2. | Other Information Included in the General Disclosure Package |
None.
Schedule B-1
ANNEX I
Final Term Sheet
Filed Pursuant to Rule 433
Registration Statement No. 333-270834
November 12, 2024
Otis Worldwide Corporation
$600,000,000 5.125% Notes due 2031
Issuer: | Otis Worldwide Corporation |
Offering Format: | SEC Registered |
Title of Securities: | 5.125% Notes due 2031 (the “Notes”) |
Trade Date: | November 12, 2024 |
Settlement Date*: | November 19, 2024 (T+5) |
Expected Ratings (Moody’s / S&P)**: | Baa1 / BBB |
Principal Amount: | $600,000,000 |
Maturity Date: | November 19, 2031 |
Interest Payment Dates: | May 19 and November 19 of each year, beginning on May 19, 2025 |
Benchmark Treasury: | 4.125% UST due October 31, 2031 |
Benchmark Treasury Price/Yield: | 98-161/8 / 4.376% |
Spread to Benchmark Treasury: | +75 basis points |
Yield to Maturity: | 5.126% |
Price to Public: | 99.994% of the principal amount |
Coupon: | 5.125% |
Day Count Convention: | 30/360 |
Underwriting Discount: | 0.625% |
Make-Whole Call: | At any time and from time to time, prior to September 19, 2031, Treasury Rate plus 15 basis points |
Par Call: | On or after September 19, 2031 (two months prior to the maturity date of the Notes) |
Change of Control Offer: | 101% |
Minimum Denominations: | $2,000 x $1,000 |
Net Proceeds (before expenses): | $596,214,000 |
Joint Book-Running Managers: | HSBC Securities (USA) Inc. J.P. Morgan Securities LLC Morgan Stanley & Co. LLC SMBC Nikko Securities America, Inc. BofA Securities, Inc. Citigroup Global Markets Inc. Goldman Sachs & Co. LLC |
Senior Co-Managers: | Barclays Capital Inc. BNP Paribas Securities Corp. Commerz Markets LLC Deutsche Bank Securities Inc. Intesa Sanpaolo IMI Securities Corp. Loop Capital Markets LLC Santander US Capital Markets LLC SG Americas Securities, LLC UniCredit Capital Markets LLC |
Co-Managers: | Academy Securities, Inc. ICBC Standard Bank Plc Westpac Capital Markets LLC |
CUSIP / ISIN: | 68902VAR8 / US68902VAR87 |
* Settlement Period: The closing will occur on November 19, 2024, which will be more than one business day after the date of this pricing term sheet. Rule 15c6-1 under the Securities Exchange Act of 1934 generally requires that securities trades in the secondary market settle in one business day, unless the parties to a trade expressly agree otherwise.

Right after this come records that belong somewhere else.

IMP biosynthesis via de novo pathway in Paenarthrobacter aurescens

Class: Purine metabolism. Proteins placed by automatic annotation (unreviewed entries).

Sub-pathway: IMP from 5-formamido-1-(5-phospho-D-ribosyl)imidazole-4-carboxamide
Step 1 of 1: IMP cyclohydrolase (EC 3.5.4.10); phosphoribosylaminoimidazolecarboxamide formyltransferase (EC 2.1.2.3). Genes: purH (AAU01_15950, A0A4Y3NAG3)
  IMP + H2O = 5-formamido-1-(5-phospho-D-ribosyl)imidazole-4-carboxamide [RHEA:18445]
  (6R)-10-formyltetrahydrofolate + 5-amino-1-(5-phospho-beta-D-ribosyl)imidazole-4-carboxamide = 5-formamido-1-(5-phospho-D-ribosyl)imidazole-4-carboxamide + (6S)-5,6,7,8-tetrahydrofolate [RHEA:22192]

Sub-pathway: N(1)-(5-phospho-D-ribosyl)glycinamide from 5-phospho-alpha-D-ribose 1-diphosphate
Step 1 of 2: amidophosphoribosyltransferase (EC 2.4.2.14). Genes: purF (AAU01_01650, A0A4Y3N6N1)
  5-phospho-beta-D-ribosylamine + L-glutamate + diphosphate = 5-phospho-alpha-D-ribose 1-diphosphate + L-glutamine + H2O [RHEA:14905]
Step 2 of 2: phosphoribosylamine--glycine ligase (EC 6.3.4.13). Genes: purD (AAU01_03320, A0A4Y3N8R1)
  5-phospho-beta-D-ribosylamine + glycine + ATP = N(1)-(5-phospho-beta-D-ribosyl)glycinamide + ADP + phosphate + H(+) [RHEA:17453]

Sub-pathway: N(2)-formyl-N(1)-(5-phospho-D-ribosyl)glycinamide from N(1)-(5-phospho-D-ribosyl)glycinamide (10-formyl THF route)
Step 1 of 1: phosphoribosylglycinamide formyltransferase 1 (EC 2.1.2.2). Genes: purN (AAU01_16010, A0A4Y3NID0)
  N(1)-(5-phospho-beta-D-ribosyl)glycinamide + (6R)-10-formyltetrahydrofolate = N(2)-formyl-N(1)-(5-phospho-beta-D-ribosyl)glycinamide + (6S)-5,6,7,8-tetrahydrofolate + H(+) [RHEA:15053]

Sub-pathway: 5-amino-1-(5-phospho-D-ribosyl)imidazole from N(2)-formyl-N(1)-(5-phospho-D-ribosyl)glycinamide
Step 1 of 2: phosphoribosylformylglycinamidine synthase (EC 6.3.5.3). Genes: purS (AAU01_17820, A0A4Y3NCZ5), purL (AAU01_17840, A0A4Y3NJZ2)
  N(2)-formyl-N(1)-(5-phospho-beta-D-ribosyl)glycinamide + L-glutamine + ATP + H2O = 2-formamido-N(1)-(5-O-phospho-beta-D-ribosyl)acetamidine + L-glutamate + ADP + phosphate + H(+) [RHEA:17129]
Step 1 of 2: phosphoribosylformylglycinamidine synthase (EC 6.3.5.3); glutaminase (EC 3.5.1.2). Genes: purQ (AAU01_17830, A0A4Y3NIW1)
  N(2)-formyl-N(1)-(5-phospho-beta-D-ribosyl)glycinamide + L-glutamine + ATP + H2O = 2-formamido-N(1)-(5-O-phospho-beta-D-ribosyl)acetamidine + L-glutamate + ADP + phosphate + H(+) [RHEA:17129]
  L-glutamine + H2O = L-glutamate + NH4(+) [RHEA:15889]
Step 2 of 2: phosphoribosylformylglycinamidine cyclo-ligase (EC 6.3.3.1). Genes: purM (AAU01_01640, A0A4Y3NFB5)
  2-formamido-N(1)-(5-O-phospho-beta-D-ribosyl)acetamidine + ATP = 5-amino-1-(5-phospho-beta-D-ribosyl)imidazole + ADP + phosphate + H(+) [RHEA:23032]

Sub-pathway: 5-amino-1-(5-phospho-D-ribosyl)imidazole-4-carboxylate from 5-amino-1-(5-phospho-D-ribosyl)imidazole (N5-CAIR route)
Step 1 of 2: 5-(carboxyamino)imidazole ribonucleotide synthase (EC 6.3.4.18). Genes: purK (AAU01_14870, A0A4Y3NAR2)
  5-amino-1-(5-phospho-beta-D-ribosyl)imidazole + hydrogencarbonate + ATP = 5-carboxyamino-1-(5-phospho-D-ribosyl)imidazole + ADP + phosphate + 2 H(+) [RHEA:19317]
Step 2 of 2: 5-(carboxyamino)imidazole ribonucleotide mutase (EC 5.4.99.18). Genes: purE (AAU01_14880, A0A4Y3NBW7)
  5-carboxyamino-1-(5-phospho-D-ribosyl)imidazole + H(+) = 5-amino-1-(5-phospho-D-ribosyl)imidazole-4-carboxylate [RHEA:13193]

Sub-pathway: 5-amino-1-(5-phospho-D-ribosyl)imidazole-4-carboxamide from 5-amino-1-(5-phospho-D-ribosyl)imidazole-4-carboxylate
Step 1 of 2: phosphoribosylaminoimidazolesuccinocarboxamide synthase (EC 6.3.2.6). Genes: purC (AAU01_03330, A0A4Y3NET5)
  5-amino-1-(5-phospho-D-ribosyl)imidazole-4-carboxylate + L-aspartate + ATP = (2S)-2-[5-amino-1-(5-phospho-beta-D-ribosyl)imidazole-4-carboxamido]succinate + ADP + phosphate + 2 H(+) [RHEA:22628]
Step 2 of 2: adenylosuccinate lyase (EC 4.3.2.2). Genes: AAU01_23580 (A0A4Y3NEC5)
  (2S)-2-[5-amino-1-(5-phospho-beta-D-ribosyl)imidazole-4-carboxamido]succinate = 5-amino-1-(5-phospho-beta-D-ribosyl)imidazole-4-carboxamide + fumarate [RHEA:23920]
  N(6)-(1,2-dicarboxyethyl)-AMP = fumarate + AMP [RHEA:16853]

Sub-pathway: formate from 10-formyl-5,6,7,8-tetrahydrofolate
Step 1 of 1: formyltetrahydrofolate deformylase (EC 3.5.1.10). Genes: purU_1 (AAU01_15700, A0A4Y3NEG4), purU_2 (AAU01_36550, A0A4Y3NGF9), purU_3 (AAU01_38890, A0A4Y3NGJ3)
  (6R)-10-formyltetrahydrofolate + H2O = (6S)-5,6,7,8-tetrahydrofolate + formate + H(+) [RHEA:19833]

** Note: A securities rating is not a recommendation to buy, sell or hold securities and may be subject to revision or withdrawal at any time.
The Issuer has filed a Registration Statement (File No. 333-270834), including a prospectus dated March 24, 2023 and a preliminary prospectus supplement dated November 12, 2024, with the U.S. Securities and Exchange Commission (the “SEC”) for the offering to which this communication relates. Before you invest, you should read the prospectus in that Registration Statement, the preliminary prospectus supplement for the offering to which this communication relates and other documents the Issuer has filed with the SEC for more complete information about the Issuer and this offering. You may get these documents for free by visiting the SEC’s website at www.sec.gov. Alternatively, any underwriter or any dealer participating in the offering will arrange to send you the prospectus and the prospectus supplement if you request them by calling: HSBC Securities (USA) Inc. at 1-866-811- 8049; J.P. Morgan Securities LLC at 1 ###-###-####; Morgan Stanley & Co. LLC at ###-###-#### or SMBC Nikko Securities America, Inc. at ###-###-####. You are advised to obtain a copy of the prospectus and related prospectus supplement for the offering to which this communication relates and to carefully review the information contained or incorporated by reference therein before making any investment decision.
Any disclaimer or other notice that may appear below is not applicable to this communication and should be disregarded. Such disclaimer or notice was automatically generated as a result of this communication being sent by Bloomberg or another email system.